- **Problem to work on**:
Print the listing exactly, but only as far as the line containing "ZNF384 interacts with AIM2". The first line and that line are both included.

------------------------------------------------

# allantoin degradation to glyoxylate I

Organism: Saccharomyces cerevisiae
Source: YeastCyc, ConsensusPathDB

Genes (3):
- DAL2 (allantoicase)
- DAL3 (ureidoglycolate hydrolase)
- DAL1 (allantoinase)
ZNF384 (Homo sapiens): relations recorded in curated interaction databases

ZNF384 interacts with AIM2 (IntAct/BioGRID) [PMID 25665578]; APEX1 (BioGRID) [PMID 34079125]; ASF1A (BioGRID) [PMID 34079125]; CCDC140 (BioGRID) [PMID 33961781]; CEBPE (IntAct/BioGRID) [PMID 20211142]; CENPA (BioGRID) [PMID 34079125]; CIC (BioGRID) [PMID 29844126]; CIT (BioGRID) [PMID 31586073]; COIL (BioGRID) [PMID 34079125]; COP1 (BioGRID) [PMID 37689310]; COX8A (BioGRID) [PMID 34079125]; CUL3 (BioGRID) [PMID 35563538]; DCAF15 (BioGRID) [PMID 31452512]; EXOC4 (BioGRID) [PMID 35831314]; GRHL1 (IntAct) [PMID 35013237]; H2BC10 (BioGRID) [PMID 34079125]; H2BC4 (BioGRID) [PMID 34079125]; H2BC6 (BioGRID) [PMID 34079125]; H2BC7 (BioGRID) [PMID 34079125]; H2BC8 (BioGRID) [PMID 34079125]; H3-3A (BioGRID) [PMID 36089195]; H3-3B (BioGRID) [PMID 36089195]; H3C1 (BioGRID) [PMID 36089195]; H3C10 (BioGRID) [PMID 36089195]; H3C11 (BioGRID) [PMID 36089195].
ZNF384 interacts with H3C12 (BioGRID) [PMID 36089195]; H3C2 (BioGRID) [PMID 36089195]; H3C3 (BioGRID) [PMID 36089195]; H3C4 (BioGRID) [PMID 36089195]; H3C6 (BioGRID) [PMID 36089195]; H3C7 (BioGRID) [PMID 36089195]; H3C8 (BioGRID) [PMID 36089195]; HDGFL3 (BioGRID) [PMID 35831314]; HOXC9 (IntAct/BioGRID) [PMID 20211142]; HSPA1A (BioGRID) [PMID 32687490]; HSPA1B (BioGRID) [PMID 32687490]; HSPA7 (BioGRID) [PMID 32687490]; KIF20A (BioGRID) [PMID 31586073]; LIN28A (BioGRID) [PMID 33961781]; LMNA (BioGRID) [PMID 34079125]; LONRF2 (BioGRID) [PMID 35831314]; MBD1 (IntAct/BioGRID) [PMID 21653829]; MED9 (BioGRID) [PMID 35271311]; MKI67 (IntAct/BioGRID) [PMID 26949251]; MYC (BioGRID) [PMID 29467282, 35013218]; MYCN (BioGRID) [PMID 35013218]; NAA40 (BioGRID) [PMID 33916271]; NFATC2 (BioGRID) [PMID 27637333]; NIFK (BioGRID) [PMID 34079125]; NKX2-1 (BioGRID) [PMID 28192407].
ZNF384 interacts with NUP50 (BioGRID) [PMID 34079125]; OPTN (IntAct/BioGRID) [PMID 21903422]; PARP1 (BioGRID) [PMID 34079125, 35013556]; PCBP1 (HPRD) [PMID 16510139]; POLR1G (BioGRID) [PMID 34079125]; POU6F2 (BioGRID) [PMID 32296183]; PRKN (BioGRID) [PMID 35509820]; PYHIN1 (IntAct/BioGRID) [PMID 25665578]; RBPJ (BioGRID) [PMID 36129980]; RNF4 (BioGRID) [PMID 29180619]; RPL19 (BioGRID) [PMID 33961781]; RPS10 (BioGRID) [PMID 33961781]; RPS9 (BioGRID) [PMID 33961781]; SNRNP40 (BioGRID) [PMID 37689310]; SOX2 (IntAct/BioGRID) [PMID 23667531, 28794006]; SQSTM1 (BioGRID) [PMID 30581152]; SSRP1 (BioGRID) [PMID 35271311]; TAF15 (HPRD) [PMID 12359745]; TDG (BioGRID) [PMID 35831314]; TOP3B (BioGRID) [PMID 35748872]; TP53 (BioGRID) [PMID 32807901]; TRIM27 (BioGRID) [PMID 27107012]; TRIP6 (IntAct/BioGRID) [PMID 26186194, 28514442, 33961781]; TUBA3C (IntAct/BioGRID) [PMID 26186194, 28514442, 33961781]; TUBA3D (IntAct) [PMID 28514442].
ZNF384 interacts with UBE2K (BioGRID) [PMID 27107012]; VIM (HPRD) [PMID 16510139]; WDR5 (BioGRID) [PMID 33022573]; ZNF330 (BioGRID) [PMID 34079125]; ZYX (HPRD) [PMID 16510139].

------------------------------------------------

- **Expected answer**:
# allantoin degradation to glyoxylate I

Organism: Saccharomyces cerevisiae
Source: YeastCyc, ConsensusPathDB

Genes (3):
- DAL2 (allantoicase)
- DAL3 (ureidoglycolate hydrolase)
- DAL1 (allantoinase)
ZNF384 (Homo sapiens): relations recorded in curated interaction databases

ZNF384 interacts with AIM2 (IntAct/BioGRID) [PMID 25665578]; APEX1 (BioGRID) [PMID 34079125]; ASF1A (BioGRID) [PMID 34079125]; CCDC140 (BioGRID) [PMID 33961781]; CEBPE (IntAct/BioGRID) [PMID 20211142]; CENPA (BioGRID) [PMID 34079125]; CIC (BioGRID) [PMID 29844126]; CIT (BioGRID) [PMID 31586073]; COIL (BioGRID) [PMID 34079125]; COP1 (BioGRID) [PMID 37689310]; COX8A (BioGRID) [PMID 34079125]; CUL3 (BioGRID) [PMID 35563538]; DCAF15 (BioGRID) [PMID 31452512]; EXOC4 (BioGRID) [PMID 35831314]; GRHL1 (IntAct) [PMID 35013237]; H2BC10 (BioGRID) [PMID 34079125]; H2BC4 (BioGRID) [PMID 34079125]; H2BC6 (BioGRID) [PMID 34079125]; H2BC7 (BioGRID) [PMID 34079125]; H2BC8 (BioGRID) [PMID 34079125]; H3-3A (BioGRID) [PMID 36089195]; H3-3B (BioGRID) [PMID 36089195]; H3C1 (BioGRID) [PMID 36089195]; H3C10 (BioGRID) [PMID 36089195]; H3C11 (BioGRID) [PMID 36089195].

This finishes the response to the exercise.